A recent study led by ISGlobal found that 4% of Latin Americans living in Europe have chronic Chagas disease. This figure is higher than previous estimates and highlights the urgent need for measures to prevent and control the disease. Although the insect vector that transmits Chagas is not found in Europe, the disease can be transmitted through blood transfusions and organ transplants, and also from a mother to her child.

It is precisely these non-vector modes of transmission of Chagas disease that the EU has failed to address. According to another ISGlobal study, while some European countries have implemented measures to screen for Chagas disease in organ donation programmes, there are no EU directives or national legislation regulating such screening. Only six European countries—Spain, Italy, France, Switzerland, the United Kingdom and Sweden—have included some level of screening for Chagas disease in their regulation of blood donations. And, despite the fact that most of the people with Chagas disease in Europe are women of childbearing age, no national laws or EU directives require that the at-risk population be screened to prevent mother-to-child transmission.

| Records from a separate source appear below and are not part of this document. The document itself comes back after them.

microRNA set: regulation of extrinsic apoptotic signaling pathway (GO:2001236)
Species: Homo sapiens
Database: miEAA, GO Annotations indirect mature

microRNAs (180):
hsa-miR-181a-5p, hsa-miR-7843-5p, hsa-miR-200c-5p, hsa-miR-6884-5p, hsa-miR-485-5p, hsa-miR-6086, hsa-miR-1207-5p, hsa-miR-382-3p, hsa-miR-4649-3p, hsa-miR-3152-5p, hsa-miR-361-3p, hsa-miR-6124, hsa-miR-6807-5p, hsa-miR-1238-5p, hsa-miR-7112-3p, hsa-miR-4264, hsa-miR-6501-5p, hsa-miR-4803, hsa-miR-4668-3p, hsa-miR-3160-3p, hsa-miR-769-5p, hsa-miR-4745-5p, hsa-miR-6893-5p, hsa-miR-190a-3p, hsa-miR-8063,
hsa-miR-98-5p, hsa-miR-1827, hsa-miR-4524b-5p, hsa-miR-570-3p, hsa-miR-4436b-3p, hsa-miR-519d-5p, hsa-miR-3619-5p, hsa-miR-3685, hsa-miR-646, hsa-miR-6503-5p, hsa-miR-6808-5p, hsa-miR-3714, hsa-miR-1277-5p, hsa-miR-765, hsa-miR-31-3p, hsa-miR-6835-3p, hsa-miR-6894-5p, hsa-miR-3202, hsa-miR-4768-3p, hsa-miR-4533, hsa-miR-302a-5p, hsa-miR-6733-3p, hsa-miR-6836-3p, hsa-miR-3665, hsa-miR-6791-3p,
hsa-miR-4679, hsa-miR-4527, hsa-miR-4774-3p, hsa-miR-375-3p, hsa-miR-4796-5p, hsa-miR-16-5p, hsa-miR-4722-5p, hsa-miR-4677-3p, hsa-miR-215-3p, hsa-miR-4781-3p, hsa-miR-378a-3p, hsa-miR-4291, hsa-miR-6778-3p, hsa-miR-4329, hsa-miR-3191-5p, hsa-miR-214-3p, hsa-miR-6077, hsa-miR-2467-3p, hsa-miR-146a-3p, hsa-miR-4257, hsa-miR-6514-3p, hsa-miR-4457, hsa-miR-4635, hsa-miR-6761-5p, hsa-miR-6735-5p,
hsa-miR-301b-5p, hsa-miR-4303, hsa-miR-384, hsa-miR-503-5p, hsa-miR-4276, hsa-miR-890, hsa-miR-3145-5p, hsa-miR-6721-5p, hsa-miR-3976, hsa-miR-4251, hsa-miR-539-5p, hsa-miR-605-3p, hsa-miR-558, hsa-miR-4711-3p, hsa-miR-195-5p, hsa-miR-3148, hsa-miR-4653-5p, hsa-miR-6880-5p, hsa-miR-6746-5p, hsa-miR-26a-2-3p, hsa-miR-8069, hsa-miR-6870-3p, hsa-miR-5690, hsa-miR-15b-5p, hsa-miR-548e-5p,
hsa-miR-6894-3p, hsa-miR-26b-5p, hsa-miR-654-3p, hsa-miR-483-5p, hsa-miR-940, hsa-miR-497-5p, hsa-miR-24-3p, hsa-miR-744-3p, hsa-miR-6879-5p, hsa-miR-455-3p, hsa-miR-365a-3p, hsa-miR-7-5p, hsa-miR-3921, hsa-miR-329-5p, hsa-miR-136-3p, hsa-miR-922, hsa-miR-1276, hsa-miR-4763-3p, hsa-miR-5011-5p, hsa-miR-1910-3p, hsa-miR-3116, hsa-miR-6854-5p, hsa-miR-136-5p, hsa-miR-4423-5p, hsa-miR-4632-5p,
hsa-miR-665, hsa-miR-4478, hsa-miR-7107-3p, hsa-miR-3064-3p, hsa-miR-483-3p, hsa-miR-6838-5p, hsa-miR-761, hsa-miR-370-3p, hsa-miR-7162-3p, hsa-miR-6773-3p, hsa-miR-320e, hsa-miR-4524a-5p, hsa-miR-1910-5p, hsa-miR-3978, hsa-miR-3663-5p, hsa-miR-3616-3p, hsa-miR-6516-5p, hsa-miR-4476, hsa-miR-6753-3p, hsa-miR-7154-3p, hsa-miR-365b-3p, hsa-miR-744-5p, hsa-miR-4763-5p, hsa-miR-4758-5p, hsa-miR-3929,
hsa-miR-550a-3p, hsa-miR-5196-3p, hsa-miR-6511a-5p, hsa-miR-26a-1-3p, hsa-miR-377-5p, hsa-miR-6499-3p, hsa-miR-3670, hsa-miR-643, hsa-miR-18a-3p, hsa-miR-15a-5p, hsa-miR-6829-3p, hsa-miR-6505-5p, hsa-miR-6893-3p, hsa-miR-624-3p, hsa-miR-7160-5p, hsa-miR-424-5p, hsa-miR-6131, hsa-miR-4487, hsa-miR-4481, hsa-miR-301a-5p, hsa-miR-4793-5p, hsa-miR-766-5p, hsa-miR-4302, hsa-miR-125a-5p, hsa-miR-7847-3p,
hsa-miR-8087, hsa-miR-6876-5p, hsa-miR-668-3p, hsa-miR-6890-3p, hsa-miR-1251-3p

In Spain, for example, screening and diagnostic protocols for pregnant women from high-incidence countries—a fundamental measure in the prevention of mother-to-child transmission—have been introduced by only four autonomous communities: Catalonia, Valencia, Galicia and, more recently, Andalusia.

"If we want to make progress in the fight against Chagas disease, non-endemic countries must address the problems this infection poses within their borders", commented Dr Joaquim Gascon, Head of the Tropical Medicine Department at Hospital Clínic and Director of the Chagas Initiative at ISGlobal. "The absence of clear legislation with specific provisions is one of the challenges that Europe must address in the coming months."